Me Amritraj Dassyne : « Les notaires sont de plus en plus branchés »
Notaire dont l’étude familiale est l’une des plus anciennes de l’île (établi en 1919), Me Amritraj Dassyne explique comment sa profession travaille à rationnaliser le marché immobilier. Objectif : rassurer les acheteurs, en particulier étrangers.
L'Eco austral : Lors de notre enquête sur l’aménagement du territoire, nous avons découvert que des terrains ont pu être vendus deux fois, voire trois fois ! Comment est-ce possible ?
Me Amritraj Dassyne : Il y a plusieurs explications à cela, mais la plus simple s’appelle la prescription acquisitive. Imaginons qu’un Mauricien résidant à l’étranger ait acheté il y a vingt ans un terrain pour y construire sa maison. Il possède tous les titres de propriété et revient régulièrement sur l’île. Entre-temps, un individu prend possession de ce terrain. Et il va, via un affidavit (écrit par lequel on déclare devant une personne assermentée que les faits énoncés sont vrais), expliquer qu’il ne connaît pas le propriétaire officiel de ce terrain dont il s’est occupé de façon continue, ininterrompue, paisible, publique et à titre de propriétaire de manière apparente… Il fait enregistrer cet affidavit au Registrar.

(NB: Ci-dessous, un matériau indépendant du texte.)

Column: 43556_2025_329_MOESM2_ESM.xlsx-SD2_MITF_CoBindingGenes-Gene
Genes (1720): AATF ABCF1 ABHD17A ABL2 ABLIM2 ABR ABRACL ACAD9 ACADVL ACAP1 ACAP2 ACOT11 ACOT7 ACOX1 ACSF3 ACTN1 ADAR ADAT3 ADCK1 ADCK5 ADCY9 ADGRA2 ADK ADNP ADNP2 AFF4 AGA AGAP2 AGAP3 AGFG2 AGPAT3 AGRP AGTRAP AHCY AHCYL2 AHRR AIDA AK6 AKAP10 AKAP11 AKAP6 AKNA AKR1A1 AKR7A2 AKT1S1 ALDH1L2 ALDH6A1 ALKBH2 ALKBH4 ALKBH7 ALYREF AMDHD2 AMZ1 AMZ2 ANAPC11 ANAPC13 ANAPC15 ANG ANKAR ANKHD1 ANKHD1-EIF4EBP3 ANKRD11 ANKRD12 ANKRD13D ANKRD17 AP1S1 AP2S1 AP3M2 AP4M1 AP5S1 AP5Z1 APBB3 APEX1 APOBEC3G APOLD1 APOM APP APRT ARAP1 ARFGEF2 ARFGEF3 ARHGAP23 ARHGAP24 ARHGAP39 ARHGDIA ARHGEF18 ARHGEF25 ARID3B ARL2 ARL5B ARL8B ARMC6 ARMCX4 ARMCX5-GPRASP2 ARPC5 ARRB1 ASAH1 ASB6 ASF1B ASPH ASPSCR1 ATAT1 ATF3 ATF4 ATF5 ATG3 ATG7 ATL3 ATM ATP13A3 ATP6V0B ATP6V0C ATP6V0D1 ATP6V0E1 ATP6V1A ATP6V1C1 ATP6V1E1 ATP6V1G1 ATP6V1H ATP9A ATPAF2 ATRNL1 ATXN1 ATXN2L ATXN7L1 AUTS2 AVL9 AXIN2 B2M B3GNT9 B4GALT2 B9D1 BACC1 BAG6 BAHCC1 BAIAP2 BAIAP2L1 BAX BBC3 BCAS3 BCAT1 BCL2 BCL2L1 BCL2L13 BCL2L2 BCL2L2-PABPN1 BCL6 BCL7C BCL9L BDH1 BDP1 BEST1 BEST4 BFAR BHLHE23 BHLHE40 BLNK BLOC1S1 BLOC1S3 BLOC1S6 BLVRB BMF BMPR1A BOD1 BOD1L1 BPTF BRD4 BRI3 BROX BRWD1 BSCL2 BTF3 BTK C10orf95 C16orf89 C16orf96 C19orf38 C19orf47 C1QTNF9B C1orf174 C1orf21 C1orf35 C1orf54 C20orf96 C22orf39 C2CD2L C2orf42 C5orf34 C6orf47 C6orf52 C8orf82 C9orf50 CA11 CAB39 CACHD1 CACNA1C CACNA1G CACNA1S CACNB1 CACUL1 CACYBP CALD1 CALR CAMK2D CAMKK1 CAMKMT CAMLG CANX CAPN2 CAPN9 CASP9 CATSPERD CBFA2T2 CBFA2T3 CC2D1B CCAR1 CCDC106 CCDC124 CCDC126 CCDC149 CCDC25 CCDC38 CCDC43 CCDC47 CCDC86 CCDC9 CCDC91 CCNE2 CCNG2 CCP110 CCT6B CD164 CD2BP2 CD63 CD68 CDC25B CDC42EP2 CDC50A CDCA4 CDH10 CDHR2 CDHR3 CDIP1 CDK18 CDK20 CDK4 CDKAL1 CDKL2 CDKL3 CDKN1B CDKN2C CDT1 CEBPB CENPB CENPL CENPN CENPP CEP162 CEP63 CEP68 CEP95 CERS4 CFAP43 CHCHD3 CHD8 CHD9 CHM CHMP4A CHMP5 CHN2 CHRNB2 CHST3 CIART CIRBP CISD2 CIZ1 CKS2 CLCF1 CLCN6 CLCN7 CLDN14 CLIP1 CLK2 CLMB CLN3 CLN6 CLPP CLTA CLTC CMC2 CMTR2 CNIH3 CNNM2 CNPPD1 CNRIP1 CNST CNTNAP2 COA6 COA7 COG7 COL16A1 COL27A1 COL5A1 COLEC11 COMMD10 COMMD5 COMMD8 COPE COPS3 COPS6 COPZ1 COQ4 COQ7 COX7A2 COX7A2L COXFA4L2 CPA1 CPA5 CPEB1 CPEB4 CPNE2 CPNE9 CPQ CPSF2 CPT1A CREB3L4 CREBRF CREBZF CRTC2 CRY1 CSDE1 CSRNP2 CSTB CTDNEP1 CTDP1 CTDSPL CTNS CTSA CTSF CTU2 CUEDC1 CUL3 CUL4B CUL5 CUTA CUX1 CUX2 CYP20A1 CYSTM1 D2HGDH DACT3 DAGLA DALRD3 DAPK1 DARS2 DAZAP1 DAZAP2 DBN1 DBP DCAF11 DCAF13 DCHS1 DCK DCLRE1C DCN DCP1A DCP1B DCTN2 DCTN4 DDHD1 DDIAS DDIT3 DDX19A DDX39A DDX42 DDX43 DDX49 DDX5 DDX52 DDX54 DENND2A DENND6A DEPDC1 DESI2 DFFA DGAT2 DHDDS DHDH DHPS DHX35 DHX37 DHX40 DIDO1 DIP2B DIP2C DLG2 DLX2 DMPK DNAAF19 DNAAF2 DNAH2 DNAJB1 DNAJB14 DNAJB6 DNAJC13 DNAJC16 DNAJC2 DNAJC3 DNAJC4 DNAJC8 DNM2 DNPEP DOCK3 DOLK DPH2 DPH7 DPM1 DPP3 DPP7 DPP9 DPY19L3 DRC10 DROSHA DTX3 DUS3L DUSP1 DUSP3 DVL2 DVL3 DYNLT1 DYRK1A DYRK1B DYRK3 E2F6 EAPP ECHDC2 EDEM1 EEF2 EEF2K EFHB EFNA3 EFTUD2 EGLN2 EHMT1 EI24 EIF1 EIF2B5 EIF2S2 EIF3A EIF3B EIF3D EIF3K EIF4A1 EIF4A2 EIF4A3 EIF4G1 EIF5 EIF5A2 ELK3 ELK4 ELL ELMO2 ELN ELP5 EMC2 EME1 EMID1 EN2 ENGASE ENKUR ENOPH1 EP300 EPAS1 EPC1 EPG5 EPM2A EPN3 ERBB2 ERCC1 ERP29 ESF1 ESRRA ESYT1 ETF1 ETS2 EWSR1 EXOC3 EXOSC4 EYA2 EYS FAF1 FAHD1 FAM111A FAM171A2 FAM76A FANCC FARSA FASTK FBF1 FBL FBRS FBXL14 FBXL8 FBXO10 FBXO24 FBXO31 FCGRT FCHSD2 FECH FGF2 FHL3 FIZ1 FKBP2 FKBP4 FLCN FLOT1 FLT3LG FLYWCH1 FMR1 FN3K FNIP1 FOS FOXD1 FOXD3 FOXK1 FOXO1 FOXO3 FOXRED2 FRMD8 FSCN1 FSTL3 FTH1 FTL G3BP2 G6PC3 GABARAP GABARAPL1 GADD45GIP1 GAL3ST4 GALE GALK2 GALNS GALNT11 GAMT GAP43 GAS2L3 GATAD1 GATAD2A GCFC2 GCLC GEM GEMIN7 GET4 GFI1B GFOD1 GGA2 GGCX GIGYF1 GIGYF2 GIPC1 GJC2 GLA GLB1 GLIS1 GLMP GLS2 GLT8D2 GLUD1 GLYR1 GM2A GMFB GMNN GNA12 GNA13 GNB2 GNPDA2 GNS GOLGA2 GOLGA4 GPAA1 GPANK1 GPC2 GPIHBP1 GPR17 GPR19 GPR20 GPR4 GRN GSE1 GSN GTF2A1 GTF2H1 GTPBP1 GTPBP2 GUF1 GYPC GYS1 GZF1 HACL2 HAGH HAND1 HBP1 HCFC1R1 HCFC2 HCK HCN3 HDAC4 HDAC5 HES1 HEXA HEXB HIBADH HIC1 HINFP HIP1 HIP1R HIPK2 HMGA1 HMGA2 HMGCL HMGN2 HMGXB3 HMOX1 HNRNPA3 HNRNPD HNRNPDL HNRNPF HNRNPH2 HNRNPK HNRNPUL1 HOOK2 HOXA2 HOXA3 HOXA5 HOXA6 HOXA7 HOXB9 HOXC13 HP1BP3 HPS1 HPS3 HPS4 HPS5 HPSE2 HS1BP3 HSD11B1L HSD17B14 HSP90B1 HSPA12A HSPA4 HSPA9 HSPBAP1 HSPG2 HYDIN IBA57 ICA1 IDH3B IDI1 IFI35 IFRD1 IFT140 IFT38 IGDCC3 IGF1 IGF2BP2 IGF2R IKBKB IL4I1 ILF2 ILF3 ILK ING5 INSIG1 INSR IP6K1 IPO13 IQCK IRF2BP2 IRS1 ISCA2 ISYNA1 ITFG2 ITGA7 ITGA9 ITPKB ITPKC JAZF1 JMJD6 JOSD1 JPH3 JTB JUNB JUP KANK3 KANSL1 KAT5 KAT6A KAZALD1 KAZN KCNB1 KCNC3 KCNE4 KCNIP2 KCNJ8 KCNMB2 KCNQ2 KCTD5 KDM2B KDM4B KDM4C KDM6B KHDRBS1 KHDRBS3 KHSRP KIAA0513 KIF17 KIF22 KIF26B KIF2C KIF5A KIFC1 KIFC2 KIFC3 KLF16 KLF6 KLF9 KLHDC3 KLHL12 KLHL21 KLHL22 KLHL24 KLHL36 KLHL38 KLHL6 KMT2E KPNA3 KPNA4 KSR1 KXD1 LACTB2 LAG3 LAGE3 LAMP1 LAMP2 LAMTOR1 LAMTOR4 LAP3 LARP1 LASP1 LATS2 LBH LBHD1 LBX2 LCORL LDAH LDLRAD3 LETMD1 LGALS8 LGALS9 LGI2 LIG1 LIG3 LIMK2 LIMS2 LIN52 LIN54 LMNB2 LMTK1 LMX1B LNX2 LONP1 LPIN2 LPXN LRCH4 LRP5 LRPPRC LRR1 LRRC1 LRRC14 LRRC24 LRRC41 LRRC58 LRRC59 LRRK1 LRRN4CL LRTOMT LRWD1 LSAMP LSM12 LSM14B LSM5 LTAP1 LTBP2 LTBR LUC7L2 LURAP1L LZTR1 LZTS2 M6PR MACF1 MAD2L1BP MAEA MAFG MAFK MAGI1 MAGI2 MAN1B1 MANF MAP1LC3B MAP1S MAP3K12 MAP4K1 MAP7D1 MAPK1 MAPK7 MAPRE2 MAT1A MAT2A MATN2 MAU2 MAZ MBD3L1 MBD6 MBP MBTD1 MCCC1 MCCC2 MCF2L2 MCM2 MCM7 MCOLN1 MCTP1 MCUR1 MDC1 MDH1 MDP1 MEA1 MED26 MED28 MED29 MEF2D MEFV MEIG1 MEIOB MEPCE METTL23 MFAP4 MFSD1 MFSD11 MGA MGAT2 MGMT MIA3 MICU1 MIDN MIEF1 MIEN1 MIPEP MIS18BP1 MITD1 MKLN1 MLST8 MMS19 MNT MOB1B MOK MON2 MPRIP MPV17L2 MPZ MPZL1 MRPL27 MRPL30 MRPL36 MRPL38 MRPL41 MRPL45 MRPL46 MRPL55 MRPS11 MRPS15 MRPS18B MRPS2 MRRF MSL1 MTCH1 MTCH2 MTDH MTERF2 MTERF3 MTHFR MTMR14 MTX1 MXD3 MYADM MYCBP MYL6 MYL6B MYLK MYO16 NAA50 NAB2 NAGA NAGLU NAGPA NAMPT NANP NAPA NARF NAV2 NAV3 NBL1 NCAM2 NCBP1 NCKAP1 NCOA6 NCR3LG1 NDE1 NDUFA6 NDUFA7 NDUFAF5 NDUFAF6 NDUFB1 NDUFB6 NDUFS6 NDUFV2 NEDD8 NEDD8-MDP1 NEK6 NEU1 NEURL2 NEURL4 NFATC2IP NFIA NFKBIA NFKBIB NFX1 NHLRC1 NIPBL NME1 NME1-NME2 NMNAT2 NOAZFP NOB1 NOL8 NOP10 NOP56 NPAT NPC1 NPC2 NPIPB15 NPLOC4 NPM1 NPTN NR1D1 NR1D2 NR2F6 NR3C2 NR4A1 NR4A3 NR6A1 NRAS NRBF2 NRF1 NRL NRTN NSMCE2 NSUN6 NT5C1A NTHL1 NTM NTMT1 NTPCR NUAK2 NUCB2 NUDCD3 NUDT1 NUDT19 NUP133 NUP188 NUP50 NUP62 NUPR1 NWD1 NXN NXPH4 NXT1 OAT OCEL1 OPA3 ORAI2 ORC1 ORMDL1 OSBPL8 OSER1 OSGEP OSGEPL1 OSTM1 OTUD3 P2RX1 P3H4 P4HB P4HTM PABPC1L PABPN1 PACS1 PAICS PAK1IP1 PARN PARP6 PARVB PATL1 PATL2 PAXBP1 PBXIP1 PCBP1 PCBP3 PCDHB1 PCED1A PCGF1 PCYOX1 PDCD6 PDCD6IP PDCL3 PDE4C PDE4D PDE8B PDP1 PDP2 PDPK1 PDPR PDZD7 PDZRN3 PELI3 PEPD PER1 PET117 PEX14 PFKFB2 PFKM PGM2L1 PGP PGPEP1 PHC1 PHC3 PHF1 PHF23 PHF3 PHTF2 PHYH PHYHD1 PIAS4 PICALM PIEZO1 PIK3CG PIK3IP1 PINX1 PIP4K2C PKM PKN2 PLA2G4C PLBD2 PLCE1 PLCG1 PLD3 PLD6 PLEC PLEK PLEKHA4 PLEKHG2 PLEKHM2 PLOD1 PLSCR1 PLXNA3 PMVK PNKP PNP PNPLA7 POFUT2 POGLUT1 POLA2 POLG2 POLH POLR1A POLR1B POLR1D POLR2A POLR2G POLR2J POLR3C POR PPARGC1A PPARGC1B PPAT PPFIA3 PPFIA4 PPFIBP1 PPFIBP2 PPHLN1 PPIL6 PPM1H PPP1CA PPP1R10 PPP1R12B PPP1R12C PPP1R14B PPP1R15A PPP1R27 PPP1R35 PPP1R37 PPP1R3B PPP1R3E PPP1R9A PPP2R3C PPP2R5C PPP2R5D PPP3R1 PPT1 PRCP PRDM10 PRDM11 PRDX5 PRELID1 PREPL PRKAG2 PRKAR2B PRKCE PRKCZ PRMT3 PRPF3 PRR13 PRR14 PRR3 PRR7 PRRC2C PRRT2 PSAP PSMA5 PSMC2 PSMD2 PSMG1 PTBP1 PTCH1 PTDSS1 PTDSS2 PTK7 PTMS PTOV1 PTP4A1 PTP4A3 PTPN23 PTPRN2 PTRH2 PUM2 PXYLP1 PYCR1 QKI RAB11FIP3 RAB24 RAB29 RAB35 RAB3A RAB3GAP2 RAB3IL1 RAB4B RAB5A RAB7A RABEP1 RABGAP1L RAD17 RAD23A RAD51B RAD9A RALA RALGPS1 RANBP10 RAPGEF6 RARA RASSF3 RAVER1 RBBP4 RBKS RBM14 RBM14-RBM4 RBM15B RBM18 RBM19 RBM34 RBMS1 RCCD1 RCHY1 RCN3 RCSD1 RDX RECK RECQL4 REV1 REXO1 RFC4 RGL1 RGS20 RGS5 RHBDD3 RIT1 RITA1 RLF RMI1 RNASEH2C RNASEK RNF114 RNF115 RNF130 RNF150 RNF166 RNF185 RNF187 RNF220 RNF44 RNFT2 RPL13A RPL19 RPL22L1 RPL23 RPL27 RPL36 RPL36A-HNRNPH2 RPL36AL RPN1 RPP25 RPP30 RPRD1B RPS11 RPS15 RPS19BP1 RPS20 RPS28 RPS6KA1 RPS6KA2 RPS8 RPS9 RPUSD4 RRAGB RRAGC RRP36 RSPO2 RSPRY1 RTN3 RUNDC1 RUNX1T1 RUVBL1 SACK1D SAE1 SAP25 SAT2 SBNO1 SBNO2 SCAMP2 SCAMP3 SCAMP4 SCARB2 SCARF2 SCD SCLY SCMH1 SCNN1A SDHA SDHC SEC11A SEC14L1 SEC23IP SEC24A SECISBP2 SENP3 SEPHS2 SERPINF1 SERTAD3 SFR1 SGMS1 SH2B3 SH3BP4 SHANK2 SHBG SHC2 SHMT2 SHPK SIGLEC1 SIGLEC15 SIL1 SIPA1L3 SIRAL1 SIRT1 SIRT2 SIRT4 SIRT7 SIVA1 SIX5 SKAP1 SKAP2 SLC10A3 SLC12A7 SLC12A9 SLC17A5 SLC19A2 SLC22A5 SLC25A13 SLC25A16 SLC25A21 SLC25A32 SLC25A36 SLC25A41 SLC25A46 SLC25A51 SLC27A4 SLC31A2 SLC33A1 SLC35A4 SLC35A5 SLC35F6 SLC35G6 SLC35H1 SLC36A1 SLC37A3 SLC38A1 SLC38A2 SLC38A7 SLC39A1 SLC3A2 SLC44A2 SLC44A4 SLC4A2 SLC61A1 SLC9A3 SLCO4A1 SLIT2 SLMAP SLX4IP SMARCC2 SMCR8 SMDT1 SMG6 SMIM7 SMOC2 SMS SMYD4 SMYD5 SNAI1 SNAPIN SNIP1 SNRPA SNRPC SNRPE SNRPF SNX12 SNX13 SNX3 SNX30 SNX5 SNX8 SNX9 SOCS2 SOX12 SP100 SPARCL1 SPATA20 SPG11 SPG7 SPHK2 SPIDR SPNS1 SPOCD1 SPON2 SPPL3 SPRED2 SPRY4 SPRYD4 SPTBN4 SQSTM1 SRA1 SREK1 SRRD SRRM1 SRRT SRSF2 SRSF3 SS18L1 SSBP4 SSPN SSR3 ST13 ST3GAL1 ST3GAL2 STAG1 STAG3 STARD10 STAT1 STAT4 STAT6 STIP1 STK3 STK32C STK36 STK4 STMN1 STT3A STT3B STX3 STX4 STX5 STX6 STX8 SUB1 SUGCT SUGP2 SULF1 SUMF1 SUN1 SUPT16H SUPV3L1 SWI5 SYNE1 SYNGAP1 SYNM SYNRG SYP SYTL3 TADA1 TAF10 TAF4B TAF6 TAF6L TAF9 TARBP2 TBC1D10B TBC1D13 TBC1D15 TBC1D17 TBC1D24 TBC1D5 TBC1D9B TBCA TBCD TBCEL TBXAS1 TCEA3 TCF7L1 TCOF1 TDG TDRD12 TDRP TECR TEN1 TEX10 TEX2 TFIP11 TGFBRAP1 TGS1 THADA THAP6 THAP7 THAP8 THBS3 THNSL1 THOC6 THRA THRAP3 THUMPD2 TIA1 TIGD6 TIMM13 TIMM22 TIMM8A TLE2 TLE6 TM9SF4 TMC6 TMC7 TMC8 TMED1 TMED10 TMEM116 TMEM126A TMEM126B TMEM131 TMEM132C TMEM134 TMEM140 TMEM17 TMEM183A TMEM253 TMEM39A TMEM51 TMEM60 TMEM68 TMEM79 TMEM98 TMPPE TMUB1 TNFRSF12A TNFSF9 TNK2 TNPO2 TNRC6B TNS1 TOB1 TOM1 TOM1L2 TOMM20 TOMM34 TOP3A TOPORS TOR3A TP53INP2 TPCN1 TPD52L2 TPMT TPP1 TPRA1 TPRG1L TRADD TRAPPC12 TRAPPC2L TRAPPC3 TRAPPC6A TRAPPC8 TRIB1 TRIB3 TRIM25 TRIM41 TRIM65 TRIO TRIP6 TRMT112 TRPC4AP TRPM4 TRPS1 TRUB2 TSC1 TSC2 TSC22D1 TSEN34 TSHZ2 TSLIG1 TSLIG2 TSPAN31 TSPAN5 TSTD2 TTC19 TTC31 TTL TTLL4 TUBB TXLNB TXNL4A U2AF2 U2SURP UBA52 UBA6 UBALD2 UBAP2 UBAP2L UBC UBE2B UBE2D3 UBE2L3 UBE2Q1 UBE2T UBE3B UBE3D UBE4B UBL4A UBN1 UBR5 UBTD1 UBXN1 UCP2 UGGT1 UIMC1 ULK3 UNC13D UNC45A UNG UNK UQCC2 UQCC3 UQCRH URM1 USE1 USP2 USP22 USP27X USP30 USP32 USP36 USP37 USP9X UTP18 UVRAG VAC14 VAMP2 VAT1 VEGFB VGF VILL VMP1 VPS11 VPS13C VPS16 VPS26A VPS33A VPS35 VPS37C VPS41 VPS4B VPS51 VPS53 VPS8 WBP1L WBP2 WDPCP WDR13 WDR19 WDR26 WDR37 WDR4 WDR41 WDR6 WDR62 WDR74 WDR81 WDR83 WFDC3 WHAMM WIZ WLS WNT5B WRAP73 WSB1 WWOX WWP2 XKR9 XPNPEP3 XRCC3 XXYLT1 XYLB YDJC YOD1 YPEL1 YTHDF1 YWHAE YWHAQ ZBED6 ZBTB10 ZBTB35 ZBTB37 ZBTB38 ZBTB4 ZBTB40 ZC3H11A ZC3H18 ZC3H4 ZCCHC14 ZCCHC24 ZCCHC3 ZCRB1 ZCWPW1 ZFAND3 ZFAND6 ZFP36 ZFP36L2 ZFP91 ZFPL1 ZFYVE21 ZFYVE26 ZKSCAN1 ZMPSTE24 ZMYM5 ZMYM6 ZNF106 ZNF184 ZNF200 ZNF219 ZNF248 ZNF263 ZNF292 ZNF317 ZNF318 ZNF322 ZNF354B ZNF358 ZNF367 ZNF385A ZNF48 ZNF503 ZNF507 ZNF512 ZNF524 ZNF541 ZNF558 ZNF57 ZNF581 ZNF598 ZNF653 ZNF667 ZNF669 ZNF696 ZNF697 ZNF7 ZNF706 ZNF74 ZNF77 ZNF771 ZNF774 ZNF778 ZNF785 ZNF84 ZNF865 ZNFX1 ZSCAN21 ZSWIM1 ZZZ3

De facto, il possède dès lors un titre de propriété, certes précaire mais exploitable. Il peut donc demander un permis de construire et même vendre ce bien !
Qui est, en ce cas, le propriétaire légal ?
Le notaire ne se prononce pas sur ce point, il rajoute juste une clause dans le contrat où il avertit la partie acquéreuse que, de par son origine, le titre de propriété est précaire. Mais le cadastre n’est pas en lui-même un titre de propriété. Le « vrai » propriétaire doit alors poursuivre en justice la personne qui a pris son terrain, et c’est la Cour qui tranchera.
Si la Cour lui donne raison, le propriétaire peut-il demander la destruction du bâtiment ?
Il s’agit d’une action assez complexe. Même si les droits du propriétaire légitime ont été reconnus, il peut y avoir des compensations, car la personne qui a construit le bâtiment se retrouve en position de faiblesse. Face à ces litiges, les autorités ont décidé, en 2013, de suspendre la prescription acquisitive. Cette décision est fondamentale. Il faut savoir que Maurice est un État de droit qui s’appuie sur une « alchimie » quasi unique de droit civil français et de Common Law britannique.
Quel est l’impact de cet héritage sur le droit immobilier ?
À Maurice, nous nous appuyons sur le Code Napoléon (Code civil). Tous les principes de la propriété applicables et appliqués à Maurice sont identiques à ceux de la France, de la Belgique, bref de tous les États qui ont le Code civil ! La plupart des acquéreurs de ces pays connaissent le rôle du notaire, de la Vefa (Vente en l'état futur d'achèvement), ce qui permet de sécuriser l'achat avec notamment la Garantie future d'achèvement (GFA) des travaux de construction…
Comment votre métier a-t-il évolué ?
La Chambre des notaires de Maurice a été créée en 1804. L’Association des notaires de l’Île Maurice (ANM) date de 2008 et se trouve membre de l’Union internationale du notariat. Nous avons des liens privilégiés avec nos confrères français. À preuve, l’ANM a fait voter une loi notariale Acte 7 de 2008 inspirée de la loi française.
Depuis trois ans, l’ANM a développé son propre système informatique pour centraliser et sécuriser tous les actes notariés. Le but est que très rapidement toutes les études à Maurice soient reliées entre elles et à la base de données « Sécuriact ». Cette dernière a une ligne dédiée avec le conservateur des hypothèques permettant la réception d’actes authentiques de manière sécurisée. Le notaire peut désormais déclencher l’enregistrement de son acte à travers la prise de son empreinte digitale comme c’est le cas en Europe.